══ Task input

REL, ZNF708, KDM5D, RO60, GALNT2, TRH, SLC7A11, PLXNA4, MINDY2, SPAG17, IQSEC3, GRIN3A, CREBRF, HLA-DOB, GNA15, ARHGEF6, EP300, VIPR2, MEGF9, ABCC3, SYK, ST8SIA1, SLC4A4, NAALADL2, PIK3C2A,
NUP160, USP37, NKTR, STXBP5, CD2AP, SHH, GABRG3, RBM41, SMIM17, HDAC9, PLEK, NAV3, NEK7, PLD1, SLC38A9, FCGR1BP, ZNF318, CALD1, LPP, MGA, USP40, RALGAPA1, LILRA1, NEFH, ZKSCAN3,
SLC8A1, DGKH, MYO7A, RAB3IL1, KANK1, CCDC82, ZNF90, BIRC6, EIF5, RB1, COL11A1, TAF1, SYNCRIP, ARMCX4, ZDBF2, ARAP2, MCF2, SEMA3D, NEU4, MYNN, DNM2, ARHGAP30, MR1, CSTF2, PHTF2,
ZNF91, FAM199X, NR2F2, NCAM2, PCDH20, ZNF618, INTS2, CNTNAP3B, DCHS2, TULP4, EML6, GALC, LIN28B, TICAM2, RPL26L1, TP53INP1, LHFPL3, PRR14L, ANKRD34C, UBE3A, MTSS2, PLCXD2, MALT1, WNK3, NGFR,
ELAVL2, GCA, TMEM255A, RLIM, CUL4B, ZBTB37, CALCRL, ST8SIA6, SSH2, ACAN, DBT, BMPR1B, SPPL2A, DAAM1, RNF217, CBFB, GRIP1, PTPN6, GJC3, TMTC3, ALPK1, ZNF493, CD33, HIPK2, YTHDF3,
BPNT2, REST, FUBP1, ROCK1, DCC, WNT5A, SH3GLB1, UTY, NUFIP2, TRPM7, MAP3K1, XKR4, HSPA4L, ADGRG2, PDS5A, CPEB4, LACTB2, XYLT1, TRAF3, TMEM65, STX17, LILRA6, PRRX1, BAZ2B, RUNX1T1,
KCNMA1, MYO5A, PARP8, SLC30A7, TMEM170B, KLHL7, OGT, TBC1D32, SEPSECS, P2RY1, PIGN, KCNG4, CEP68, P2RY12, RSF1, MTCP1, RAB37, MPDZ, ACBD5, GPR34, MAP1B, TLR2, TTC28, PLCB4, ACSL4,
METTL4, UGT1A6, SLFN11, STK10, GABRB2, RPS6KA1, CRB1, ZBTB38, MLPH, PDZD8, PALM2AKAP2, CHD2, KCNN3, ZNRF2, ZC3H6, PROX1, PHC3, ARSK, UBR5, AFF2, CCDC85A, TAF2, DNAH5, DPP10, ARHGAP12,
PHLPP2, FAM135A, PRIMPOL, CPEB3, ZNF880, ZNF557, RPGRIP1L, CRACD, SAV1, HCN4, NF1, UTP14C, SFMBT2, ZBTB1, CDC37L1, DDX3X, XRN1, PITPNM3, LIN54, OLFML3, KIAA1328, PLAGL1, ZEB2, HPGDS, LCOR,
GUCY1A2, STRN3, FCHSD2, ST18, AKAP6, ARHGAP42, MCC, MAN1A2, SEMA6A, CHMP1B2P, PRPF40A, ST8SIA4, SOWAHC, DCX, LACC1, PUM2, PHACTR2, CNTNAP2, LYSMD3, AGT, SYNJ1, ABHD3, MT-ND4L, PLCH1, LAT2,
FAM135B, NADK2, PBRM1, CHMP1B, HOMER2, ZRANB2, ANKFN1, PKN2, STYX, TTC39B, COL27A1, ADAMTS15, OR2Y1, CLMN, SUSD5, PIK3R3, SECISBP2L, NVL, DNAH7, ZNF354C, GUCY2F, TRPC5, GABPA, POU2F1, SOX4,
PHF10, CADPS, BRAF, UBXN7, OTUD4, PGGT1B, GPR101, FMR1, B3GALT1, NYNRIN, CAV2, OLFM3, ZFR, TRIM67, CXADR, ISOC1, NQO2, NAB1, EPS8, ZBTB41, NAIP, BRI3BP, CNTNAP3, BRD10, GABRA1,
ULK2, HK2, MAP3K2, MCTP2, SIKE1, PTCHD4, ZSCAN29, ATM, LILRB2, PRRG1, CD53, MED12L, SPARC, ITCH, CDC42BPA, SH3D19, SP110, WAS, NBEAL1, ALG6, TGFBR1, CDH7, MKLN1, RNASE4, GREB1L,
XIAP, ZNF292, REPS2, MID2, SLC4A7, EFNA5, LRRC25, NCOR1, PTPRT, ZNF462, TSHZ2, GLP1R, UBAP1L, SACM1L, TMEM273, MT-ND4, SLAIN2, VASH2, TRIL, INO80D, RICTOR, ABHD13, EGFR, TBC1D12, PPP2R5E,
ATRX, MAF, UGT8, GLRA1, SCN2A, ATAD5, PRRC2C, ZNF333, ALOX5, MYSM1, ZNF561, ARID2, IGDCC4, CEP85L, EIF3J, GFPT1, DOCK10, CKLF, AP5M1, SIPA1L2, HCK, CD300LF, TMEM33, PCDH19, RBM27,
FAT4, USP45, ANKRD34B, VPS54, DENND1C, TLR1, RSPRY1, WDR26, ADAP2, STING1, ZBTB26, RASAL2, NPY2R, ZDHHC21, CRYBB1, ENPP6, CD38, SETX, TTBK2, LIMS1, HECTD1, PRDM11, RAB30, TNIK, DENND4A,
DR1, EBF1, NEXMIF, NCKAP1L, UNC13C, SLC12A2, ZNF836, NR1D2, UGDH, CAMSAP2, ZBTB7C, TPMT, ALDH1L2, TRIM2, POLK, ATP13A3, ATP11B, LIFR, HCRTR2, CARF, ELMOD2, KLHL34, CYP2J2, ADRA1A, KPNA4,
DOCK8, CAMTA1, FAM13C, SELPLG, CHML, CHD6, SCN1A, SP4, KLHL28, LYN, ERCC6L2, CHD7, LPCAT2, PARVA, DPY19L4, SLC25A40, NCAPH, SSR1, LILRA2, FSD1L, ZMYM2, IL6R, LYST, CEP192, YIPF6,
Gene list: Tissue-Derived Umbilical Dextran Sodium-Induced GSE136397 1
Species: Mus musculus
Database: Enrichr library RNAseq Automatic GEO Signatures Mouse
Study: GSE136397
Set type: genes differentially expressed between conditions of a GEO RNA-seq study

Up-regulated or higher (250):
Rab43, Bcas1, Grb7, Scamp5, Pgap4, Mmp15, Fer1l6, Bcl2l11, Ino80b, Dnajb12, Cdkn2b, Cyp4f14, Eps8l2, Socs2, Zfp820, Cdhr2, Sgpl1, Trpm4, Apoc2, Kdr, Aplp1, Ece1, Grik3, Apob, 1700010I14Rik,
Zfp217, Myh14, Fam177a2, Slc25a40, Ptprr, Sult1d1, Gvin2, Ddx60, Pld1, Phospho1, Ggact, Fam117b, Gab1, Crebrf, Slc22a23, Cdhr5, Gm6136, Clmn, Cyp4f13, Ces2e, Mia2, Lrp1, H2-T23, Mafb, Gm9719,
Fgfr2, Erbb3, Bnip5, Ywhaq-ps3, Trim5, Polg2, H2-Q2, Bkgd, Ift88, H2-T7, Lzts2, Slco2a1, Plekhg6, Cables1, Adra2a, Papss2, Gm21811, Cdh5, Adgrl3, P2rx7, Gm10123, Slc9a2, A1cf, Gm29094, Mettl27,
Sp9, Erbin, Itpka, Fzd5, Vsig10, Gm14292, Prr12, Calcoco1, Dll4, Mxi1, Gm13232, Rbl1, Pdk4, Btnl1, Gm15383, Jcad, Espn, Cul9, Gabarapl1, Ccdc88c, Clec2h, Lrrc66, Pck1, Ugdh, Fryl,
Adamdec1, Ttll10, Gm7367, Galnt14, Hoxa13, Dclk3, Arhgap20, Nub1, Gnal, Rgs17, Chmp1b, Aldh3b1, 4833420G17Rik, Ctdsp2, Trp53inp1, Abhd2, Gpt, Sox6, Pi4k2b, Atoh1, Gm6419, Mov10, Nherf1, Nav3, Fbxo25,
Kcnq2, Rab27b, Abhd12, Dennd2b, Aatk, Gabbr1, Dlx6, Btnl6, Erbb2, Elovl6, Bcl9, Trim12c, Abcb1a, Fbxl20, Hsd3b3, Mgam2-ps, Vldlr, Gvin-ps5, Ociad2, Gucd1, Cirsr, Mertk, Hmgcs2, Dio1, Tsku,
Tmem59, Ptgs1, Adtrp, Fmo5, Aqp8, Mthfr, Ppfia3, Camk2n1, Lysmd1, Ccdc68, Nuak2, Gigyf1, Hepacam2, Numa1, Baz2b, Gucy1b1, Bmp3, Cnksr3, Mep1a, Ces2c, Gm9353, Hsd17b11, Muc3a, Ptpre, Unc5b,
Ldhb, Chmp4c, Bid, Ypel2, Dpep1, Acacb, Tmem171, Mier1, Pde7b, Pakap, Rfk, Cited2, Foxo3, Slc16a9, H4c16, H1f2, Btnl4, Gm15032, Cacna1e, Plvap, B4galnt2, Lama3, Nlrp6, Prr15l, Pcdh20,
Zfp85, Slc8a1, Neurl1b, Cpt1a, Helb, Hunk, Bgn, Cyp2c55, Rab9, Kctd18, Rpl14-ps1, Zbtb4, Plekhg1, Gm6807, Capn5, Sectm1b, Septin5, Stxbp1, Myo7b, Rnf152, H2-K2, Tmt1b, Ulk1, Vdr, Tcea3,
Atg9a, Slc4a2, Adgrl4, Csta2, Mark4, Zfyve1, 2900026A02Rik, Clec14a, Rap1gap, H2-K1, Garem1, Ces2a, Lhfpl2, Mcf2l, Zrsr2-ps1, Gtpbp2, Acox1, Kbtbd11, Pheta1, GM17305, 2810459M11Rik, Mep1b, Nedd9, Zfp949, Rsf1

Down-regulated or lower (250):
Cd19, Mctp2, Ccdc71l, Ostc, Cd22, Wsb2, C3, Rps2, Anxa2, Rel, Krt36, Ppia, Fbxl14, Tln2, Lax1, Slc35a4, Rbm4, Plac9, Ccr6, GM43738, Lep, Manf, Plscr1, Cyp51, Nab1,
Rab5if, Vsig1, Dnah14, Cd69, Map3k6, Arhgap4, Sertad1, Amd1, Gda, Idi1, Uchl3, Gsdmc2, Eif4a1, Plpp2, Mindy3, Noc3l, Prr13, Hnrnpab, Nifk, Mak16, Ccdc87, Sfpq, Ubqln1, Krt84, Ccl19,
Jmjd6, Mfge8, Fcrl1, Esf1, Psme3, Gk, Nmd3, Anxa8, Zdhhc13, Mmgt1, Rpl41, Rps13-ps1, Bcl3, Plin4, Plaa, Dnajc2, Flvcr1, Eif6, Cep83, Dnajb1, Exoc6b, Elavl1, Gatm, Urb1, Nhp2,
Pmp22, Blnk, Gsdmcl2, Epha2, Xrcc5, Met, Tnip3, Nt5c1a, Plin1, Cep43, Ywhab, 1700024J04Rik, Shb, Serpinb5, Gm15899, Fcmr, Nme1, Anxa7, Gm15459, Pax5, Farsb, Tuba4a, S100a10, Slc35c1, Fam124a,
Smim15, Ldlr, Ankrd22, Rab32, Rnh1, Syt12, P2ry10, Arhgef10l, Nop58, Rpl27-ps3, Hspa4l, Dnajc15, Cpne2, Chordc1, Prrc1, Mettl3, Cask, Ms4a1, Abce1, Lbp, Amd-ps3, Cdc42se2, H2az1, Ighm, Vdac2,
Wdfy4, Pik3ap1, Isyna1, Ttc39a, Mlx, Ran, Pdcd6, Rrn3, Sfn, Clu, Fgfbp1, Xbp1, Larp4, Rpl36a, Chchd4, Syt8, Ptbp1, Dmp1, Hs3st1, Sarnp, Map4k1, Cmtr2, Kcne3, Rpl38, Trf,
Tlr4, Slitrk2, Ca3, S100a14, Piga, Tuba1c, Ebna1bp2, Dusp7, Eif3g, Tifa, Cd14, Dnaja3, Psmd12, Cfd, Gfm1, Gm4149, Ippk, Hmgcr, Usp10, S100a16, Gprc5a, Cd79b, Hnrnpa3, Hspa8, Ccnl1,
Rbm19, Slpi, Ppa1, Anxa1, Gm10175, C2cd4a, Msmo1, Hmbs, Gm16477, Eme1, Urah, Ppp1r14b, Hspe1, Taf13, Actg-ps1, Card14, Hif1a, Fasn, Tfg, Rbm14, Tcp1, Pla2g2a, Sqle, Usp14, Chst4,
Sigmar1, Dars1, Timm8b, Bfsp1, Gvin4, Snrnp40, Prps1, Cxcr5, Pycr2, Nme2, Cbfb, Trex1, Fdps, Psmb4, Heatr1, Cr2, Hacd2, Plek2, Srsf7, Gm11472, Hspa9, Heatr3, Gadd45gip1, Spry4, Itga6,
Tra2b, Pla2g5, Actg1, Tubb4b, Retn, Cnbp, Ascl1, Eif4e, Gpd1, Srsf6, Il4i1, Tm2d2, Hyou1, Plrg1, Psmb3, Hspa5, Fosl1, Gale, Timm23, Cox5a, Srsf2, Etf1, Gm5424, Adipoq, Gsr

════

§ The problem:
Whenever a line in the records contains the word "regulated", copy that line.

§ Answer for this exercise:
Up-regulated or higher (250):
Down-regulated or lower (250):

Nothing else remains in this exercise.